## DATA SHOWN
------------
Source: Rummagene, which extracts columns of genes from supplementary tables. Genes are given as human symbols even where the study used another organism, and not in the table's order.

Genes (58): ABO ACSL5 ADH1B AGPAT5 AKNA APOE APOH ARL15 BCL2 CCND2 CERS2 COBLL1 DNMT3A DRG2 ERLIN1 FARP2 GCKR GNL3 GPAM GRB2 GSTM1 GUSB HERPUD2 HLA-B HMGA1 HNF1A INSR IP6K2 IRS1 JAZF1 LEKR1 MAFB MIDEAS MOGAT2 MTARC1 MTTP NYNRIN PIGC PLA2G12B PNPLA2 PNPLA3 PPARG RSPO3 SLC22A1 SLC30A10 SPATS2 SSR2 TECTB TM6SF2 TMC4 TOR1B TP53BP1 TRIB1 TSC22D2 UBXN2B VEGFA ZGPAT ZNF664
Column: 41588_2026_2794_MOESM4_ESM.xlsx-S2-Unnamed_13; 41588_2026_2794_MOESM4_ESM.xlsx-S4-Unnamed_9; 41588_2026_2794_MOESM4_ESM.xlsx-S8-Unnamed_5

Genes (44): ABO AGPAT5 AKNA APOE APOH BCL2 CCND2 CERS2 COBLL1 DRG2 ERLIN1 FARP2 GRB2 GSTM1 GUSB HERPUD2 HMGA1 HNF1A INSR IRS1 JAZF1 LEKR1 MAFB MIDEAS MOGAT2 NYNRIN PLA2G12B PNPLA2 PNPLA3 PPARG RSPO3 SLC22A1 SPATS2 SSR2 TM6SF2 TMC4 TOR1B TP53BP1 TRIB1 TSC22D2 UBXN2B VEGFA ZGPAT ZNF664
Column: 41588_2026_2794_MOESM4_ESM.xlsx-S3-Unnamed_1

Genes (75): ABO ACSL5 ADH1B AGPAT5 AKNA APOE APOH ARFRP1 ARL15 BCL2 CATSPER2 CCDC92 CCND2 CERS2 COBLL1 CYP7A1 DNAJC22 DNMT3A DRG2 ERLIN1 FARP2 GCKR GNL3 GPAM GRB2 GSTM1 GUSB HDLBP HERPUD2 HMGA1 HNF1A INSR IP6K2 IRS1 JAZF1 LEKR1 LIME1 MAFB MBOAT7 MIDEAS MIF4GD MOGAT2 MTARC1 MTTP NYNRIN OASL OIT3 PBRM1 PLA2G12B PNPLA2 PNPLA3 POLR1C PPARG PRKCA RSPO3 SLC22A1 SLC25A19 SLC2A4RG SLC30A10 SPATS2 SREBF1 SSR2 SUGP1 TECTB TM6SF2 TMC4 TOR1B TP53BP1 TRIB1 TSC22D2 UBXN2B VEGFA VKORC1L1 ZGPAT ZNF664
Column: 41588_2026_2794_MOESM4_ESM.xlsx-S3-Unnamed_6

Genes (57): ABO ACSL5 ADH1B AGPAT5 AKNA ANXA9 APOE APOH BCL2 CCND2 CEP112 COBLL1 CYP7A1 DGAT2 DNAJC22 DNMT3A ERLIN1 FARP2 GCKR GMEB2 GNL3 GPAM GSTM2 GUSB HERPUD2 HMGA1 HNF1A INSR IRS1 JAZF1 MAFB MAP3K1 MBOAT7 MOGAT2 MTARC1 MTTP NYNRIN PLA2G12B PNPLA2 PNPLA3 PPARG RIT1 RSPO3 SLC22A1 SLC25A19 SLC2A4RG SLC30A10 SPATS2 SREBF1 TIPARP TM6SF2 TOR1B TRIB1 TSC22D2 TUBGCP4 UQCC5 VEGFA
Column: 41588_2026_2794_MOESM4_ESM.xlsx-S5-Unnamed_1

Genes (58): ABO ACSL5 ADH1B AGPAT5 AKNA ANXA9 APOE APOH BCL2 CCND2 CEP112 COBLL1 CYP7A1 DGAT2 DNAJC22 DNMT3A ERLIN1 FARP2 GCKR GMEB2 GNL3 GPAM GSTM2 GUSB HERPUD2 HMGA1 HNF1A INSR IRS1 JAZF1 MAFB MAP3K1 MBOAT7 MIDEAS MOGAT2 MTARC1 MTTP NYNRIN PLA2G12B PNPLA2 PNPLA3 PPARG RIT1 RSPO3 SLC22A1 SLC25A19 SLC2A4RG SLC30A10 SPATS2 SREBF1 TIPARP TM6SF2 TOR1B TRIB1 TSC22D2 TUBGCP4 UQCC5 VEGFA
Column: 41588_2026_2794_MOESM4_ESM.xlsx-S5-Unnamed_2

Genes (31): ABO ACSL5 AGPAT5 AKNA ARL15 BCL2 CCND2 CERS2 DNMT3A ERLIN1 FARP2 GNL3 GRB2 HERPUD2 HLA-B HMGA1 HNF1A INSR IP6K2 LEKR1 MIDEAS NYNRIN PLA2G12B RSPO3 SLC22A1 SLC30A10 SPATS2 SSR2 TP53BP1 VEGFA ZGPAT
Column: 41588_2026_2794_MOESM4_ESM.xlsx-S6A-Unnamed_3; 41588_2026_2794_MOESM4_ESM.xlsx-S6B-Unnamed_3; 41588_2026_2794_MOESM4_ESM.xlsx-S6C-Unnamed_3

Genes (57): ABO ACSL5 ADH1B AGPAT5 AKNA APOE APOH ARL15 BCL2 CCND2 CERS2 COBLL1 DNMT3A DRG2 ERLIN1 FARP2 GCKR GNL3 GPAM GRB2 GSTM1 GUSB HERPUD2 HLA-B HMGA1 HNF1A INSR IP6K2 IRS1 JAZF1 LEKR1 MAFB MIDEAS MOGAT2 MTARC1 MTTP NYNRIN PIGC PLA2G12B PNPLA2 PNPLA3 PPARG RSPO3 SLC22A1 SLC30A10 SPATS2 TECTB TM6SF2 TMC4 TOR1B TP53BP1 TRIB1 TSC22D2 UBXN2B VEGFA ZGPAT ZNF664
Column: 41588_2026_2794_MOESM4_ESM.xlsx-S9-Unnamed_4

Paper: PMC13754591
------------
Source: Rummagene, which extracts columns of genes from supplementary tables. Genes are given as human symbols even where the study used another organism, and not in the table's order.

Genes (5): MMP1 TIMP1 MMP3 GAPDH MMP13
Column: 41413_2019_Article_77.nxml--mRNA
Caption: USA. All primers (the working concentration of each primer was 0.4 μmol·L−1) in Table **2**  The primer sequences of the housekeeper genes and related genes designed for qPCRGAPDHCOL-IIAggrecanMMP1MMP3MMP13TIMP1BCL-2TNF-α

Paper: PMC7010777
------------
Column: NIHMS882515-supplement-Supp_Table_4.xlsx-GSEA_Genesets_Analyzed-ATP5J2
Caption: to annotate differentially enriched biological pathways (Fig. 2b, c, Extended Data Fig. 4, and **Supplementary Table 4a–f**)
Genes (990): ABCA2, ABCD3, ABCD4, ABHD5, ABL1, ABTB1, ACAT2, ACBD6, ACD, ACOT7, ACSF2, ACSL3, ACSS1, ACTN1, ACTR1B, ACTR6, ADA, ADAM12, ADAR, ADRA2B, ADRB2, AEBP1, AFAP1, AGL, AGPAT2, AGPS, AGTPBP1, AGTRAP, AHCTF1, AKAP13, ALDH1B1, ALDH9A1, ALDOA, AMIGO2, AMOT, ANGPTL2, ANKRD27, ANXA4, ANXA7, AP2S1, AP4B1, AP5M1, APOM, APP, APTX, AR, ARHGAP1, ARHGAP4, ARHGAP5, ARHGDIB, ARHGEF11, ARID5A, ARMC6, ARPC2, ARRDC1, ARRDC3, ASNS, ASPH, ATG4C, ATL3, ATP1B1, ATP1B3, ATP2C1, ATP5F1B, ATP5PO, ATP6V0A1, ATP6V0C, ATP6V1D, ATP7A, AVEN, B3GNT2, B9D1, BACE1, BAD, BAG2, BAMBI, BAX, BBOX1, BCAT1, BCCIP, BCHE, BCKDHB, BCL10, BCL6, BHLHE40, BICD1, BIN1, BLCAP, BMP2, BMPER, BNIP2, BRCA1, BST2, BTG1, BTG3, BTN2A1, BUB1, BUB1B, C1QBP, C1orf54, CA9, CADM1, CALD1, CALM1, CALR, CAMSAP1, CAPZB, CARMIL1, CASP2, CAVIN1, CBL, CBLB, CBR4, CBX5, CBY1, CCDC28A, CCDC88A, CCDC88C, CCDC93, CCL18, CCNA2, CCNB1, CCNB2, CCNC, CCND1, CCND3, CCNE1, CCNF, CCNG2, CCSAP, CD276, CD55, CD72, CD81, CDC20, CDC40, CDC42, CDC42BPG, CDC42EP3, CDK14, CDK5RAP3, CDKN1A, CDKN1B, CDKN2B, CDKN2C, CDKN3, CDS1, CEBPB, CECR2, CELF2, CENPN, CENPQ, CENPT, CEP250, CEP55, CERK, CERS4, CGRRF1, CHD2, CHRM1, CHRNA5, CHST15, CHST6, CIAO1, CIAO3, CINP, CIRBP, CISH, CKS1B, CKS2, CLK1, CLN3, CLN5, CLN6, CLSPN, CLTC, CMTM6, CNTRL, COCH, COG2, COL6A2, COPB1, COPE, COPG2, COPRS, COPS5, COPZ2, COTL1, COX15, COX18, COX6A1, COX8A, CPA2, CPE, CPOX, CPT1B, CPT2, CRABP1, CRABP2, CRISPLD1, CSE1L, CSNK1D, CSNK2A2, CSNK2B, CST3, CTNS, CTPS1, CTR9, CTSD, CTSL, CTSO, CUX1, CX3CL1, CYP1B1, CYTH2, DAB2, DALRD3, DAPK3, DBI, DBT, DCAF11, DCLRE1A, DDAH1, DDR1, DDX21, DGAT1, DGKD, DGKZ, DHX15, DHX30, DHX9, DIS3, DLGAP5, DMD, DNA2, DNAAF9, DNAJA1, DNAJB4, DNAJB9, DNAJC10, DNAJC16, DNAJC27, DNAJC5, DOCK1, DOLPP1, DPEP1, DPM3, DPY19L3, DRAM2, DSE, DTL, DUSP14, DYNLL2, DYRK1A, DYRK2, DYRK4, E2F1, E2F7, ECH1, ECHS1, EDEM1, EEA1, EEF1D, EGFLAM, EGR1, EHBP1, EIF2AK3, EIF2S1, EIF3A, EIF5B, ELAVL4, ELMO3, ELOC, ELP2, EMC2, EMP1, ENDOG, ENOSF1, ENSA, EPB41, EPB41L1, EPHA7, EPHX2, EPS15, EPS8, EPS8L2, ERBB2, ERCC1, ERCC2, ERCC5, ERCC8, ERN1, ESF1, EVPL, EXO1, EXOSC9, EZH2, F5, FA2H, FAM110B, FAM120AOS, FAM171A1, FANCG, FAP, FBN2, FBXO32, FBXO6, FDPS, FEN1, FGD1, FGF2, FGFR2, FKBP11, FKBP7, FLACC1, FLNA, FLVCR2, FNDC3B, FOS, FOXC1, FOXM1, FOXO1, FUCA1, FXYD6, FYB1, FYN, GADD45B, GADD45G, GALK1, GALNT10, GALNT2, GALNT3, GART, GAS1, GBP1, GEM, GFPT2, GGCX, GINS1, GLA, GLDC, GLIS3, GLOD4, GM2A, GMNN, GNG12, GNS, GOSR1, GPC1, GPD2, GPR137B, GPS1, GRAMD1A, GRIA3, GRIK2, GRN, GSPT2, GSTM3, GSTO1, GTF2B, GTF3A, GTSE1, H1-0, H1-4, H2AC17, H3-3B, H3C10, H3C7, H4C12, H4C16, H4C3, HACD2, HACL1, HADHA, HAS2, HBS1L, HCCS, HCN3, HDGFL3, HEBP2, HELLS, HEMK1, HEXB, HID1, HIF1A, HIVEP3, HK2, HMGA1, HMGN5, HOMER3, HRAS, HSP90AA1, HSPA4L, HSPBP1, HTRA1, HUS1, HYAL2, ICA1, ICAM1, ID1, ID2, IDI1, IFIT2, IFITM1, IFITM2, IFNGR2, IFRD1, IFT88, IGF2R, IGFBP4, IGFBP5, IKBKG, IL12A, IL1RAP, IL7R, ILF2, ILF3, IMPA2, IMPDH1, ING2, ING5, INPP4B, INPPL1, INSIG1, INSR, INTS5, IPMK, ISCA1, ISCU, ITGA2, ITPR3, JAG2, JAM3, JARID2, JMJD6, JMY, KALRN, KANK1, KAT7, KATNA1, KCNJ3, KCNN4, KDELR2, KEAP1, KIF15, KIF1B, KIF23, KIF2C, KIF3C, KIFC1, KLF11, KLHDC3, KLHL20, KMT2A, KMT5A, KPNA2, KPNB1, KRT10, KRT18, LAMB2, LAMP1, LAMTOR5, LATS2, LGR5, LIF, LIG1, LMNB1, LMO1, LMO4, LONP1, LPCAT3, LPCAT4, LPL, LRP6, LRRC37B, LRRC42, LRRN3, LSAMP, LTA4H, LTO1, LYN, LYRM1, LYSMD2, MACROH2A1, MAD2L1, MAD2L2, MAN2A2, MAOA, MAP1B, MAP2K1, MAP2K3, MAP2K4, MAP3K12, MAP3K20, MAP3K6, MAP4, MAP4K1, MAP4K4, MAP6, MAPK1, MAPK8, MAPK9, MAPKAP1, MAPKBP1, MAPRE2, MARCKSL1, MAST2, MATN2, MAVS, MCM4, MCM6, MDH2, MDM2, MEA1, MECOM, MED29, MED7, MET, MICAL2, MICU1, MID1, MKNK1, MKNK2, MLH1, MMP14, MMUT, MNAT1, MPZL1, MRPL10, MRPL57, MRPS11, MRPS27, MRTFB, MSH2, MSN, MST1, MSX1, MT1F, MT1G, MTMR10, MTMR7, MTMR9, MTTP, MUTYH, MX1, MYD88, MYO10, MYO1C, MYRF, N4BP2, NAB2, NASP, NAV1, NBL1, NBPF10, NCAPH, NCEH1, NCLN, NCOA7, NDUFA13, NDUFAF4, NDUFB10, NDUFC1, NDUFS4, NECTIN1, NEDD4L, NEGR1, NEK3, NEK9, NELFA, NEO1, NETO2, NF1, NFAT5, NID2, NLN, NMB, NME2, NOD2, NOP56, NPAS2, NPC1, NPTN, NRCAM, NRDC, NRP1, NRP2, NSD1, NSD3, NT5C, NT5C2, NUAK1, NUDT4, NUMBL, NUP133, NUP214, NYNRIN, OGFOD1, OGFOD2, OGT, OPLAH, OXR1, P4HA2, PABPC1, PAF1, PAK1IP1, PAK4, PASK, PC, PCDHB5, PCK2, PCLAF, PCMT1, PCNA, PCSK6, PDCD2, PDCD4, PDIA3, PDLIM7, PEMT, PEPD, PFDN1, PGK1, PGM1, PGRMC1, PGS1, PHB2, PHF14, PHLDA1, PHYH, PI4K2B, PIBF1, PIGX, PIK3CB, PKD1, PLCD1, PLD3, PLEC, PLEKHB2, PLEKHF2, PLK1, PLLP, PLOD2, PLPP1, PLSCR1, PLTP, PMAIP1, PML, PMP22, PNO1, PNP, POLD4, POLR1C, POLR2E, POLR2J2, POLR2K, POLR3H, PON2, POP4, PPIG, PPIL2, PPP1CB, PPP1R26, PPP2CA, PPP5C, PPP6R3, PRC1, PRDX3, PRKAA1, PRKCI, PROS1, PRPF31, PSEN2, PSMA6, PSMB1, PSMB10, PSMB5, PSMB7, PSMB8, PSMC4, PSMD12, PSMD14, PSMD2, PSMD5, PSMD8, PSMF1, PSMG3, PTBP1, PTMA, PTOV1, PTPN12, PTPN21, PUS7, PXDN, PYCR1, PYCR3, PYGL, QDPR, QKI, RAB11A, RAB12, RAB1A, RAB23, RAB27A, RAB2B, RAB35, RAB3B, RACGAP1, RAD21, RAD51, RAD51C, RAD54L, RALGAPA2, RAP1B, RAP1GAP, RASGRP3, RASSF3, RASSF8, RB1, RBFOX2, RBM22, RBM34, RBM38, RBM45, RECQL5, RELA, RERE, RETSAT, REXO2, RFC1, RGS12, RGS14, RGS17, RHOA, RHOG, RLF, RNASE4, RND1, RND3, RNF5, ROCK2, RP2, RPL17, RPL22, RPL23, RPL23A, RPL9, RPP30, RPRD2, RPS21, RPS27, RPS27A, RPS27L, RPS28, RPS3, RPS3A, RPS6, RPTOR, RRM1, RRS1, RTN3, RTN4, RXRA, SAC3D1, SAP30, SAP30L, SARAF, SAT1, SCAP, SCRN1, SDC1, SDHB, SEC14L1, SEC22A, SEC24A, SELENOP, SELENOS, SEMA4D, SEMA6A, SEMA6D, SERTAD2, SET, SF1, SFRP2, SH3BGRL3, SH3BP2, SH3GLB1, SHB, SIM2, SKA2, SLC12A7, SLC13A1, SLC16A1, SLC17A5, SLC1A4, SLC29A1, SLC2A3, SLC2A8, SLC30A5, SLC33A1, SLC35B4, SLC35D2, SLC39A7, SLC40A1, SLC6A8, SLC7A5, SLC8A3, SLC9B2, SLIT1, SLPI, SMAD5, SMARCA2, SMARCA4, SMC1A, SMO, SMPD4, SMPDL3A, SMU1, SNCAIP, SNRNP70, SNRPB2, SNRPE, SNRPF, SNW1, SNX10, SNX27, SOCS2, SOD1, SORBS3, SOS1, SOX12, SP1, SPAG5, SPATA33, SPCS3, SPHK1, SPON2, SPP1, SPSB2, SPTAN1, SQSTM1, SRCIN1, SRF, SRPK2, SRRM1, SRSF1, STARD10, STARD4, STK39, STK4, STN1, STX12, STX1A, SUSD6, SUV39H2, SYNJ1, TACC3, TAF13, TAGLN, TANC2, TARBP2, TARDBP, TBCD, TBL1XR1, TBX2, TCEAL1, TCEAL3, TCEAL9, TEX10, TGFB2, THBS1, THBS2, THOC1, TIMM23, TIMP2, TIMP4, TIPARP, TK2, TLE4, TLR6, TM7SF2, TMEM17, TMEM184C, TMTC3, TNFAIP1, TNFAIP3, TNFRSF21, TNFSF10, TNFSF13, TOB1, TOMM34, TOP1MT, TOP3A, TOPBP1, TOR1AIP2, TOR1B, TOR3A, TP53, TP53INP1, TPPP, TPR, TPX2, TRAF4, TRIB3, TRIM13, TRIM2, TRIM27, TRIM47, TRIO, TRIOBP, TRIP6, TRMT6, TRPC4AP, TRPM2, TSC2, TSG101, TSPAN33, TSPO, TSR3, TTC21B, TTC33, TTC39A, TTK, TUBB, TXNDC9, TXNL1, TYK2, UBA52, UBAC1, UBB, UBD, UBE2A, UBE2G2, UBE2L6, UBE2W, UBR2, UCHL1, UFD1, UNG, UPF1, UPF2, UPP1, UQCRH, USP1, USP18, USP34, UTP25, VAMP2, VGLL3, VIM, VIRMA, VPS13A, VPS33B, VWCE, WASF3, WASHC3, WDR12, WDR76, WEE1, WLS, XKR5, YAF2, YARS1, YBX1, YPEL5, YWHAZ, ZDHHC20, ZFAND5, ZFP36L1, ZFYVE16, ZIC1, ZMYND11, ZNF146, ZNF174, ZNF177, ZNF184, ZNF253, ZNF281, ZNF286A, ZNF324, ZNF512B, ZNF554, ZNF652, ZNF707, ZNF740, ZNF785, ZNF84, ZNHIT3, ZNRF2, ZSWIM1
------------
Answer with the number alone after working out how many lines in the records contain the string "Caption".

## TASK OUTPUT
2